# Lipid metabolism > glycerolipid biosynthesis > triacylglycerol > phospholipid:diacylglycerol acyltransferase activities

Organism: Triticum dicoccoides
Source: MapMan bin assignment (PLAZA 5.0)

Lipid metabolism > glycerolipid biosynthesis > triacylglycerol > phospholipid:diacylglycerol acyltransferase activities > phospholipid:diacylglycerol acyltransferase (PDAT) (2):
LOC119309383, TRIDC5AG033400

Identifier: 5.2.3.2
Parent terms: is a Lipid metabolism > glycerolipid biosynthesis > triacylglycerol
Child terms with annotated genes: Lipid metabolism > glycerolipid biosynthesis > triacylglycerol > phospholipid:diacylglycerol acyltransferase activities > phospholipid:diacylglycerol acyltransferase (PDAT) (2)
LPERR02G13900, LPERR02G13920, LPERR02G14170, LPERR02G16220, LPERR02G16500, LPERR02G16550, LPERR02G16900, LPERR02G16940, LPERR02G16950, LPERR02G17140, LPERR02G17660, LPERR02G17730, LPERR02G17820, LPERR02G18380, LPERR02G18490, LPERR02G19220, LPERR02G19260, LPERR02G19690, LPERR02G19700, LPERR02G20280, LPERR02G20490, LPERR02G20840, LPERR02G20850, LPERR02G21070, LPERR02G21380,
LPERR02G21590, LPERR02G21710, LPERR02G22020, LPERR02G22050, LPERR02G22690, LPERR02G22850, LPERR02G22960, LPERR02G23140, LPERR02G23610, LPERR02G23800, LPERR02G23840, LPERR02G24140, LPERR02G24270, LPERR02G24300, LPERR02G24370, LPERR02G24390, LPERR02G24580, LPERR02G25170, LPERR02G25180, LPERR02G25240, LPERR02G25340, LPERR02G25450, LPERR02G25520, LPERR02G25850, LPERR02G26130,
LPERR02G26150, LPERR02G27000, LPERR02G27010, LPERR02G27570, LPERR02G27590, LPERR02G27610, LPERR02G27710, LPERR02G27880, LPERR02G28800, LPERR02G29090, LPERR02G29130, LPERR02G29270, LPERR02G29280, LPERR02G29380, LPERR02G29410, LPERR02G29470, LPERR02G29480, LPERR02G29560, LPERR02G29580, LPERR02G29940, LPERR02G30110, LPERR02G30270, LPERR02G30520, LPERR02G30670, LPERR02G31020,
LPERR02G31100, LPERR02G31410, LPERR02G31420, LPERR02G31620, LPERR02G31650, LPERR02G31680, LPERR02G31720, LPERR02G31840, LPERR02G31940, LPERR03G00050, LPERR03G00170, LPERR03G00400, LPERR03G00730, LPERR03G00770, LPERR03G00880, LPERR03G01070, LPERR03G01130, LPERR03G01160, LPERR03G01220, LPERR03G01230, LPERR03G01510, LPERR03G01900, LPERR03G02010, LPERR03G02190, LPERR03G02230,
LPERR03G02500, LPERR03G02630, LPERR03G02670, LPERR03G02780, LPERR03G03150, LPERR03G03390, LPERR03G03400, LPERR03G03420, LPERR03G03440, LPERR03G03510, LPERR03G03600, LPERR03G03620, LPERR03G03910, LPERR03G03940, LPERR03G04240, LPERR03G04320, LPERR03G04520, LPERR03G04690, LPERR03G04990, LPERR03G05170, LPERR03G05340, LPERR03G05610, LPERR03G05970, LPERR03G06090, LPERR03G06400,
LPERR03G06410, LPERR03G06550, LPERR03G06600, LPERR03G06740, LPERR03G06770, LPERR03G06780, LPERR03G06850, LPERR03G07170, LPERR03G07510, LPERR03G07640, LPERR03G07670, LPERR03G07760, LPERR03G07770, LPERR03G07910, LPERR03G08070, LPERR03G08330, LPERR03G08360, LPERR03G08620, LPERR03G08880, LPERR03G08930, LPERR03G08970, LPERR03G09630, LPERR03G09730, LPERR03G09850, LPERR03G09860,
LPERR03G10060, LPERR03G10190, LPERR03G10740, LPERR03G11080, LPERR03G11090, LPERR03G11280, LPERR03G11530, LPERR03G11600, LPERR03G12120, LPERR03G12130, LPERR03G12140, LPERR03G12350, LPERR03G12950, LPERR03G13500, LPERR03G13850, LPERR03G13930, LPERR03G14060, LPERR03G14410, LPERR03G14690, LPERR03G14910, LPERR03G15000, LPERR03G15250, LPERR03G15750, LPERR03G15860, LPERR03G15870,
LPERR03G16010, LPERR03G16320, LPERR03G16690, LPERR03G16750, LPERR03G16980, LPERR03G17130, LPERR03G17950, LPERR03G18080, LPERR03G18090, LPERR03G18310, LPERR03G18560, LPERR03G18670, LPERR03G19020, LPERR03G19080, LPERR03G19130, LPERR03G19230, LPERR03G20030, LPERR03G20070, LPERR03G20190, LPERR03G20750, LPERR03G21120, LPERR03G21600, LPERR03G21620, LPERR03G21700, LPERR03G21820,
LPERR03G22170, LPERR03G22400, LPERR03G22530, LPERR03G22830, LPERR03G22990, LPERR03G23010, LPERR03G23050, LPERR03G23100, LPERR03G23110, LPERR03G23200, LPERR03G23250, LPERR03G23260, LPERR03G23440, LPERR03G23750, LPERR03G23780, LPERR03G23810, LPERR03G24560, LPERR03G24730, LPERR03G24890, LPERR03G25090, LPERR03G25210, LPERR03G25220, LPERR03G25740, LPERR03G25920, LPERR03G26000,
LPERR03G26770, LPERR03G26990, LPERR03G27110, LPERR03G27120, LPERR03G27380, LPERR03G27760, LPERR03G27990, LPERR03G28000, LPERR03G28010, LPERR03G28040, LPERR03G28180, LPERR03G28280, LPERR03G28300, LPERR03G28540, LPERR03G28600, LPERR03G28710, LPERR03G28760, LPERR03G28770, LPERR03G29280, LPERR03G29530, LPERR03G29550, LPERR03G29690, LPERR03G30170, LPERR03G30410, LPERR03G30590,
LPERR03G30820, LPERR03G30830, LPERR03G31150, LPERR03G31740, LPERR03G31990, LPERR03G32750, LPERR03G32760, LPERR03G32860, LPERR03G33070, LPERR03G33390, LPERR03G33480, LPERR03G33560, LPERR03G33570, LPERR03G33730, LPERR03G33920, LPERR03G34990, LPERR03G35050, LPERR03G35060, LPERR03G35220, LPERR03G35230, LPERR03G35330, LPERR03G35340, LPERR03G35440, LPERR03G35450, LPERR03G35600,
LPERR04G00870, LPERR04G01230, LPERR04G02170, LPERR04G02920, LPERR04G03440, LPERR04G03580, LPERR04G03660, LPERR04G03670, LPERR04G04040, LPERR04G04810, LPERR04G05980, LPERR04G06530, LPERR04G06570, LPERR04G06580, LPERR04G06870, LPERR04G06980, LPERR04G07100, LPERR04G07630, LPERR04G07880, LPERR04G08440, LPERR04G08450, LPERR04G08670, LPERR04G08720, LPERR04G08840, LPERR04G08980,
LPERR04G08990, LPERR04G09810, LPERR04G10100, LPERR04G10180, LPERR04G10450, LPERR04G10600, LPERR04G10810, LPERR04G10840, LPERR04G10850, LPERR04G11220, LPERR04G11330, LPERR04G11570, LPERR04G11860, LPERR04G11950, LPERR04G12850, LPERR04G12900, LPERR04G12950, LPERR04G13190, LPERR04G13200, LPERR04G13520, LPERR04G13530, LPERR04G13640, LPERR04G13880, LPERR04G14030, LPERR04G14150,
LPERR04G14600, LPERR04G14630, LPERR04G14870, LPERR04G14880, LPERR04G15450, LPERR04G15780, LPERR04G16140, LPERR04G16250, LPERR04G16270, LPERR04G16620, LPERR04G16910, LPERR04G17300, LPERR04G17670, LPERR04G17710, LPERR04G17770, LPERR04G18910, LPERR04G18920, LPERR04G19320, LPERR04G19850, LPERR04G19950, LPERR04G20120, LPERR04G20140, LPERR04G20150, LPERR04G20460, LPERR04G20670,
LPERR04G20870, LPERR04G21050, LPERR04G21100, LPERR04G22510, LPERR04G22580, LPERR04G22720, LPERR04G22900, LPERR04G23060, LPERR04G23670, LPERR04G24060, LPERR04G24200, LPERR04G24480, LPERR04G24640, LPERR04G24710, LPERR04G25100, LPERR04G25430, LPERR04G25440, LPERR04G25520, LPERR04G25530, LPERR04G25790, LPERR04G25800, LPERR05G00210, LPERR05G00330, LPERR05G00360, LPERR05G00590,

* * *

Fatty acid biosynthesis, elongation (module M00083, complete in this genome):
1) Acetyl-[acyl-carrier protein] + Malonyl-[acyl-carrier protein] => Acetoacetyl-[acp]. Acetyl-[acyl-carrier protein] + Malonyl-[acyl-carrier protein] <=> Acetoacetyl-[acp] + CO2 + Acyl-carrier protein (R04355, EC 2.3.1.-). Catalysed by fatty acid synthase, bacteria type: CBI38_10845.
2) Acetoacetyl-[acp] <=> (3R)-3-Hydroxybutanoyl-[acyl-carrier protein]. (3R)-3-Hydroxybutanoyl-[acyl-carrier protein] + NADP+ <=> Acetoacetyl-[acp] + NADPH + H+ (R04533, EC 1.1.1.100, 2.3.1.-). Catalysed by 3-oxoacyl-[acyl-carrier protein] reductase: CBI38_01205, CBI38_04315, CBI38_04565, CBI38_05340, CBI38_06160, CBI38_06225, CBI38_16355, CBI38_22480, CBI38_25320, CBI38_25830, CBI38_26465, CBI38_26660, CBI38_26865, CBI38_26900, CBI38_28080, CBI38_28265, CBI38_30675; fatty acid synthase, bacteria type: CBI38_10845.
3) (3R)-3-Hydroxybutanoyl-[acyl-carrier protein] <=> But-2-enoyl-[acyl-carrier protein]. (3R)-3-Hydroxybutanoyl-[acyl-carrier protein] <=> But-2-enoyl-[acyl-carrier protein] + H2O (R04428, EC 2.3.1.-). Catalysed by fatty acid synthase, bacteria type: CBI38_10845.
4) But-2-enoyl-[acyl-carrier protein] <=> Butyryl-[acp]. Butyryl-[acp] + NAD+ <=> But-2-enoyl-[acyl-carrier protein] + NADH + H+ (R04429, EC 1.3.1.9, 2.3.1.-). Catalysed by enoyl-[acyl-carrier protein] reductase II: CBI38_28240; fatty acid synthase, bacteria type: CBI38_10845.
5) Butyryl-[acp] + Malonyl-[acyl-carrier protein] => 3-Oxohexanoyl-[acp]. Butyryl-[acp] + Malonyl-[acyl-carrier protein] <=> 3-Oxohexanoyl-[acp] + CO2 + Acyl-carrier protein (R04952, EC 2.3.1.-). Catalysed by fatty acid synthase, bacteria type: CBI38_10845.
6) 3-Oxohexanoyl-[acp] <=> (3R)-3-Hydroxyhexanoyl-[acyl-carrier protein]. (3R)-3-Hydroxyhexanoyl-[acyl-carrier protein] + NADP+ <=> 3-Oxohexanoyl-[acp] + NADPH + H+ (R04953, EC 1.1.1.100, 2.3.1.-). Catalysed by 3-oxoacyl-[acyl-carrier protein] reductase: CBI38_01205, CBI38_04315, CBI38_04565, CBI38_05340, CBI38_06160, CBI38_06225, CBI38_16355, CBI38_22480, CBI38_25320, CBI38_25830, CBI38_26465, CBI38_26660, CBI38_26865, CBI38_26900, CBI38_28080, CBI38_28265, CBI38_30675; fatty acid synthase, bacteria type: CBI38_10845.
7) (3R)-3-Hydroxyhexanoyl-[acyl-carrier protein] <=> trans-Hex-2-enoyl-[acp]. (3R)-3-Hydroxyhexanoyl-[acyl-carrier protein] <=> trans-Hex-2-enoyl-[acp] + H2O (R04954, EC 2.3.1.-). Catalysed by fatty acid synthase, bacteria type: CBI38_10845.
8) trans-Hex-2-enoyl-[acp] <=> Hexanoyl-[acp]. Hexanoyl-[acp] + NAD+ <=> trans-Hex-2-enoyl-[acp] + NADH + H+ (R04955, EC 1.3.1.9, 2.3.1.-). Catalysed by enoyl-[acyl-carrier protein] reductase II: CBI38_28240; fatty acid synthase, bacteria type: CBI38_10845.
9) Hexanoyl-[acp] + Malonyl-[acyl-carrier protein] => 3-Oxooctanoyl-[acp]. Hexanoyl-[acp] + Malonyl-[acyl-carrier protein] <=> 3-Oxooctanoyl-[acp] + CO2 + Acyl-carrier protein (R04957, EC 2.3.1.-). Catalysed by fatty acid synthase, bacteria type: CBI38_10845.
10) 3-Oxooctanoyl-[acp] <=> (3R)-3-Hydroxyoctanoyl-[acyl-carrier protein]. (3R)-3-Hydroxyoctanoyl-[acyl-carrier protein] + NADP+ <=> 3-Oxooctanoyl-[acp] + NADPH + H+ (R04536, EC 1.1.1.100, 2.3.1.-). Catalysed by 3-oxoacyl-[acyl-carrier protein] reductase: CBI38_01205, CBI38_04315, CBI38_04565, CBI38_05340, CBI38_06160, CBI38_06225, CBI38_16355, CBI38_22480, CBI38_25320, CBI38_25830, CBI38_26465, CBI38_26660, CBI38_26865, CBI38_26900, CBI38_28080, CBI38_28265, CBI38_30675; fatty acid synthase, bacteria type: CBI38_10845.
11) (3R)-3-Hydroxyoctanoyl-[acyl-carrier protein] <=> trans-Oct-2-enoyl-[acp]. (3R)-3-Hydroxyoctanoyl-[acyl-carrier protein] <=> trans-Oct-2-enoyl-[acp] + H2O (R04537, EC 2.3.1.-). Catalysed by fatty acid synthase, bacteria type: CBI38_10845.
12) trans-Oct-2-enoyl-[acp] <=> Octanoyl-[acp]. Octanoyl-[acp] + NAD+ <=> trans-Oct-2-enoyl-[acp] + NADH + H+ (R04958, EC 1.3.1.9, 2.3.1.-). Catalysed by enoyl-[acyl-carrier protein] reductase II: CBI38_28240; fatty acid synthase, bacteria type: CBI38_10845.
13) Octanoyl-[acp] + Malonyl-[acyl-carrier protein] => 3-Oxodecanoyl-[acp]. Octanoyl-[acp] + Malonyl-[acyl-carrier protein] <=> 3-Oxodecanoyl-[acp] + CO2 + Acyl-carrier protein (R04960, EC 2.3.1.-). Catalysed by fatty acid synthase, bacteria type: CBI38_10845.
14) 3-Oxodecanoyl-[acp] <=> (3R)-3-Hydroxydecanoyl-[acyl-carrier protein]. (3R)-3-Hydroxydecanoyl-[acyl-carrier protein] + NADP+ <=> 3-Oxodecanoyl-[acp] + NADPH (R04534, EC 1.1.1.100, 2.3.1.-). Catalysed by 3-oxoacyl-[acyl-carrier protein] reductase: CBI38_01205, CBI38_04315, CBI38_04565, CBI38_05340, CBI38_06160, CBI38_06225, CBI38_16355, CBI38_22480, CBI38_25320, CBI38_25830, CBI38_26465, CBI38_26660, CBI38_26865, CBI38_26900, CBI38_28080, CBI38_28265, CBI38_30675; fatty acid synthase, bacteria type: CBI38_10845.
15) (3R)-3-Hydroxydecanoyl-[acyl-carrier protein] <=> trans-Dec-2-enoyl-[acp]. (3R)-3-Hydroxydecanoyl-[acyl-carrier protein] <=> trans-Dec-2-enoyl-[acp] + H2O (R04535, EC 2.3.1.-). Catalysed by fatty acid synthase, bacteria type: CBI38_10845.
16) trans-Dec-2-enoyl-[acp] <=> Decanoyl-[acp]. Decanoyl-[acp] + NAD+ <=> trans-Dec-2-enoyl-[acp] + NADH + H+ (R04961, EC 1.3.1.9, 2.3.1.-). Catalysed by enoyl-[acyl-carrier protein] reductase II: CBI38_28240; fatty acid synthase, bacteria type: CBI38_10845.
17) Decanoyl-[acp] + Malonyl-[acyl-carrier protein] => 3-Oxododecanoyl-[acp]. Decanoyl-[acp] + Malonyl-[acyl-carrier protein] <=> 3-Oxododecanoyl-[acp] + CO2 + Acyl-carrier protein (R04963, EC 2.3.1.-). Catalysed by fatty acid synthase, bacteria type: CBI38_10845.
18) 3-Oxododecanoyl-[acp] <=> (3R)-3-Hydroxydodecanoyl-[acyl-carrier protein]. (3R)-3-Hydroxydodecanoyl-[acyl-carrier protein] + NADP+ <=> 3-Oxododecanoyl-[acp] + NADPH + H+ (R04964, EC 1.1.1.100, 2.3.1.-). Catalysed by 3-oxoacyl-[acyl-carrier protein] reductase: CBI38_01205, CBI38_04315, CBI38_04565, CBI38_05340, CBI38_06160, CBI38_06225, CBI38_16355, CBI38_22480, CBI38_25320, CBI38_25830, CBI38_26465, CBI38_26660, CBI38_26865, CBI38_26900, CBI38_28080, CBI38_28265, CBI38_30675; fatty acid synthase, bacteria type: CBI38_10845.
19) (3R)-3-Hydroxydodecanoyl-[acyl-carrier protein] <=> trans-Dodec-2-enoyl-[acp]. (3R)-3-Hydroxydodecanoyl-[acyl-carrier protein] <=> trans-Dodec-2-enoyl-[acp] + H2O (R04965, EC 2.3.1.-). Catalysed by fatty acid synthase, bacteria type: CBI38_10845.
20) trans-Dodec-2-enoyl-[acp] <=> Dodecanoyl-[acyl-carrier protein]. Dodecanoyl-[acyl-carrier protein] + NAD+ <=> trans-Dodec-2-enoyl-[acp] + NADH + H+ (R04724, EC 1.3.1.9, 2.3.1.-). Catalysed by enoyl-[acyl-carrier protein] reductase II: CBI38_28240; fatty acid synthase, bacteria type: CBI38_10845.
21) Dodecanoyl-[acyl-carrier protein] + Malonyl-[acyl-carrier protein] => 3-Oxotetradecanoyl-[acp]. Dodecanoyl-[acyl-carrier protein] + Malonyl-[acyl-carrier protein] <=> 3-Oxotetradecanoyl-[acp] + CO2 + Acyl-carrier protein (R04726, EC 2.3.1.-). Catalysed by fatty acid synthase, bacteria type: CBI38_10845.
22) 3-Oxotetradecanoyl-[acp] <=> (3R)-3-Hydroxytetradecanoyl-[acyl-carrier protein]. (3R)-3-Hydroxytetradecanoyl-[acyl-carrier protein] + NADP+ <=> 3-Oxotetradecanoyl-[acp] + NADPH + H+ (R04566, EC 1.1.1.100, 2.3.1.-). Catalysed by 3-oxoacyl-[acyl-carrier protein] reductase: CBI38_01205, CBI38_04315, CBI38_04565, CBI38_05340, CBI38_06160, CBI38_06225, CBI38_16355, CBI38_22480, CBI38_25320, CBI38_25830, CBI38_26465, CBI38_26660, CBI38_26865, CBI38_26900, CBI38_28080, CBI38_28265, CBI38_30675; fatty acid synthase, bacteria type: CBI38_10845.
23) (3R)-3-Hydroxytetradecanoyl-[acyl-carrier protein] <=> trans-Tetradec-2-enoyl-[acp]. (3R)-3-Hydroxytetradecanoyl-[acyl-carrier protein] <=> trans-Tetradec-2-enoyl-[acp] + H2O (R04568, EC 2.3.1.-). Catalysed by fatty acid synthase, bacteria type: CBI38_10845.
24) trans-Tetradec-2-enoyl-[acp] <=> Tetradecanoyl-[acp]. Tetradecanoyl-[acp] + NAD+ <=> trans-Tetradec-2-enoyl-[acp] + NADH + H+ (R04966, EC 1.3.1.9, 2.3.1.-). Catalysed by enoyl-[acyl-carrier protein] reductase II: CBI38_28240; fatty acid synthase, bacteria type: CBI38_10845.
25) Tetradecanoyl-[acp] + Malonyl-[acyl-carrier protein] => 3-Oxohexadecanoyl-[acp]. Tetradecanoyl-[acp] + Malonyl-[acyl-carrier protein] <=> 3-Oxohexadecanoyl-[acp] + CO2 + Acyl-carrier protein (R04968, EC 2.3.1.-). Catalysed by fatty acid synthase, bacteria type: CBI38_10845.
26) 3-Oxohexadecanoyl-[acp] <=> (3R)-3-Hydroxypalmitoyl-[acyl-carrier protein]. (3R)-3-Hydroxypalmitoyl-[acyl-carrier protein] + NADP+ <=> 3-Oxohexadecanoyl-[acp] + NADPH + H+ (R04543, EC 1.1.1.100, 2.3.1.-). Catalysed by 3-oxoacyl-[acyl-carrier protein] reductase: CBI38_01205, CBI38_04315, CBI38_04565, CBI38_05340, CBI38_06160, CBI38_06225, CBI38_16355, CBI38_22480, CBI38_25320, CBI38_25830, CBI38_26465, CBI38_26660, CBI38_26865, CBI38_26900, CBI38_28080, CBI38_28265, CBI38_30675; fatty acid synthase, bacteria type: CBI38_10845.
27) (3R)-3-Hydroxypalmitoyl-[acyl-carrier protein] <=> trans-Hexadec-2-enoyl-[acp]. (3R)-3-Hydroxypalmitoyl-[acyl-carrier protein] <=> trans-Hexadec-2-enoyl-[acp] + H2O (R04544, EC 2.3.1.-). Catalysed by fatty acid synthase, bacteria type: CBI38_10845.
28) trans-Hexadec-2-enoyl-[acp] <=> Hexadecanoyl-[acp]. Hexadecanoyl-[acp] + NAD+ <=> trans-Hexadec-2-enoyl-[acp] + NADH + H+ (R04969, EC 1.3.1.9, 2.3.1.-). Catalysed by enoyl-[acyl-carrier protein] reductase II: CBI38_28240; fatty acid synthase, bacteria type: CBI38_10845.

**AIM OF THE EXERCISE:** Give the number of lines in the entries above that include the word "terms", and nothing more.

**OUTPUT FOR THIS TASK:** 2